Task brief: Show all the lines in the data below that include the word "zinc".

Supplied information:
• • • •

Gene list: GOBP_T_CELL_RECEPTOR_SIGNALING_PATHWAY
Species: Homo sapiens
Database: MSigDB 2026.2.Hs, GO biological process
Description: T cell receptor signaling pathway
Exact source: GO:0050852

Members (145):
- BCAR1 (BCAR1 scaffold protein, Cas family member)
- BCL10 (BCL10 immune signaling adaptor)
- BTK (Bruton tyrosine kinase)
- BTN1A1 (butyrophilin subfamily 1 member A1)
- BTN2A1 (butyrophilin subfamily 2 member A1)
- BTN2A2 (butyrophilin subfamily 2 member A2)
- BTN2A3P (butyrophilin subfamily 2 member A3, pseudogene)
- BTN3A1 (butyrophilin subfamily 3 member A1)
- BTN3A2 (butyrophilin subfamily 3 member A2)
- BTN3A3 (butyrophilin subfamily 3 member A3)
- BTNL10P (butyrophilin like 10, pseudogene)
- BTNL2 (butyrophilin like 2)
- BTNL3 (butyrophilin like 3)
- BTNL8 (butyrophilin like 8)
- BTNL9 (butyrophilin like 9)
- BTRC (beta-transducin repeat containing E3 ubiquitin protein ligase)
- CARD11 (caspase recruitment domain family member 11)
- CBL (Cbl proto-oncogene)
- CBLB (Cbl proto-oncogene B)
- CCR7 (C-C motif chemokine receptor 7)
- CD160 (CD160 molecule)
- CD226 (CD226 molecule)
- CD247 (CD247 molecule)
- CD274 (CD274 molecule)
- CD276 (CD276 molecule)
- CD28 (CD28 molecule)
- CD300A (CD300a molecule)
- CD3D (CD3 delta subunit of T-cell receptor complex)
- CD3E (CD3 epsilon subunit of T-cell receptor complex)
- CD3G (CD3 gamma subunit of T-cell receptor complex)
- CD4 (CD4 molecule)
- CD80 (CD80 molecule)
- CD81 (CD81 molecule)
- CD86 (CD86 molecule)
- CD8A (CD8 subunit alpha)
- CD8B (CD8 subunit beta)
- CEACAM1 (CEA cell adhesion molecule 1)
- CLEC2A (C-type lectin domain family 2 member A)
- CLEC2B (C-type lectin domain family 2 member B)
- CLEC2D (C-type lectin domain family 2 member D)
- CSK (C-terminal Src kinase)
- CTLA4 (cytotoxic T-lymphocyte associated protein 4)
- DENND1B (DENN domain containing 1B)
- DGKZ (diacylglycerol kinase zeta)
- DUSP22 (dual specificity phosphatase 22)
- DUSP3 (dual specificity phosphatase 3)
- EIF2B1 (eukaryotic translation initiation factor 2B subunit alpha)
- EIF2B2 (eukaryotic translation initiation factor 2B subunit beta)
- EIF2B3 (eukaryotic translation initiation factor 2B subunit gamma)
- EIF2B4 (eukaryotic translation initiation factor 2B subunit delta)
- EIF2B5 (eukaryotic translation initiation factor 2B subunit epsilon)
- ERMAP (erythroblast membrane associated protein (Scianna blood group))
- EZR (ezrin)
- FCHO1 (FCH and mu domain containing endocytic adaptor 1)
- FGL1 (fibrinogen like 1)
- FYB1 (FYN binding protein 1)
- FYB2 (FYN binding protein 2)
- FYN (FYN proto-oncogene, Src family tyrosine kinase)
- GATA3 (GATA binding protein 3)
- GBP1 (guanylate binding protein 1)
- HHLA2 (HHLA2 member of B7 family)
- HLA-A (major histocompatibility complex, class I, A)
- HLA-DPB1 (major histocompatibility complex, class II, DP beta 1)
- HLA-DQB1 (major histocompatibility complex, class II, DQ beta 1)
- HLA-DRB1 (major histocompatibility complex, class II, DR beta 1)
- HLA-DRB3 (major histocompatibility complex, class II, DR beta 3)
- ICOSLG (inducible T cell costimulator ligand)
- IKBKB (inhibitor of nuclear factor kappa B kinase subunit beta)
- IKBKG (inhibitor of nuclear factor kappa B kinase regulatory subunit gamma)
- INPP5D (inositol polyphosphate-5-phosphatase D)
- ITK (IL2 inducible T cell kinase)
- ITPRIPL1 (ITPRIP like 1)
- KCNN4 (potassium calcium-activated channel subfamily N member 4)
- KHDRBS1 (KH RNA binding domain containing, signal transduction associated 1)
- LAG3 (lymphocyte activating 3)
- LAPTM5 (lysosomal protein transmembrane 5)
- LAT (linker for activation of T cells)
- LCK (LCK proto-oncogene, Src family tyrosine kinase)
- LCP2 (lymphocyte cytosolic protein 2)
- LGALS3 (galectin 3)
- LILRB4 (leukocyte immunoglobulin like receptor B4)
- LIME1 (Lck interacting transmembrane adaptor 1)
- MALT1 (MALT1 paracaspase)
- MAP3K7 (mitogen-activated protein kinase kinase kinase 7)
- MOG (myelin oligodendrocyte glycoprotein)
- NCK1 (NCK adaptor protein 1)
- NECTIN2 (nectin cell adhesion molecule 2)
- NFKBID (NFKB inhibitor delta)
- NFKBIZ (NFKB inhibitor zeta)
- PDCD1 (programmed cell death 1)
- PDCD1LG2 (programmed cell death 1 ligand 2)
- PDE4B (phosphodiesterase 4B)
- PDE4D (phosphodiesterase 4D)
- PHPT1 (phosphohistidine phosphatase 1)
- PIK3CA (phosphatidylinositol-4,5-bisphosphate 3-kinase catalytic subunit alpha)
- PIK3CD (phosphatidylinositol-4,5-bisphosphate 3-kinase catalytic subunit delta)
- PLCG1 (phospholipase C gamma 1)
- PLCG2 (phospholipase C gamma 2)
- PRAM1 (PML-RARA regulated adaptor molecule 1)
- PRKD2 (protein kinase D2)
- PRNP (prion protein (Kanno blood group))
- PTPN11 (protein tyrosine phosphatase non-receptor type 11)
- PTPN2 (protein tyrosine phosphatase non-receptor type 2)
- PTPN22 (protein tyrosine phosphatase non-receptor type 22)
- PTPRC (protein tyrosine phosphatase receptor type C)
- PTPRJ (protein tyrosine phosphatase receptor type J)
- PVRIG (PVR related immunoglobulin domain containing)
- RAB29 (RAB29, member RAS oncogene family)
- RBCK1 (RANBP2-type and C3HC4-type zinc finger containing 1)
- RC3H1 (ring finger and CCCH-type domains 1)
- RC3H2 (ring finger and CCCH-type domains 2)
- RFTN1 (raftlin, lipid raft linker 1)
- RIPK2 (receptor interacting serine/threonine kinase 2)
- RNF31 (ring finger protein 31)
- SH2D1A (SH2 domain containing 1A)
- SIVA1 (SIVA1 apoptosis inducing factor)
- SKAP1 (src kinase associated phosphoprotein 1)
- SLA2 (Src like adaptor 2)
- SLC39A6 (solute carrier family 39 member 6)
- SPPL3 (signal peptide peptidase like 3)
- STOML2 (stomatin like 2)
- TAOK3 (TAO kinase 3)
- TEC (tec protein tyrosine kinase)
- TESPA1 (thymocyte expressed, positive selection associated 1)
- THEMIS (thymocyte selection associated)
- THEMIS2 (thymocyte selection associated family member 2)
- THY1 (Thy-1 cell surface antigen)
- TNFRSF21 (TNF receptor superfamily member 21)
- TRAC (T cell receptor alpha constant)
- TRAF6 (TNF receptor associated factor 6)
- TRAT1 (T cell receptor associated transmembrane adaptor 1)
- TRBC1 (T cell receptor beta constant 1)
- TRBC2 (T cell receptor beta constant 2)
- TRDC (T cell receptor delta constant)
- TRGC1 (T cell receptor gamma constant 1)
- TRGC2 (T cell receptor gamma constant 2)
- TXK (TXK tyrosine kinase)
- UBASH3A (ubiquitin associated and SH3 domain containing A)
- UBE2N (ubiquitin conjugating enzyme E2 N)
- UBR2 (ubiquitin protein ligase E3 component n-recognin 2)
- VTCN1 (V-set domain containing T cell activation inhibitor 1)
- WNK1 (WNK lysine deficient protein kinase 1)
- ZAP70 (zeta chain of T cell receptor associated protein kinase 70)
- ZC3H12A (zinc finger CCCH-type containing 12A)
- ZNF683 (zinc finger protein 683)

• • • •

Completed task:
- RBCK1 (RANBP2-type and C3HC4-type zinc finger containing 1)
- ZC3H12A (zinc finger CCCH-type containing 12A)
- ZNF683 (zinc finger protein 683)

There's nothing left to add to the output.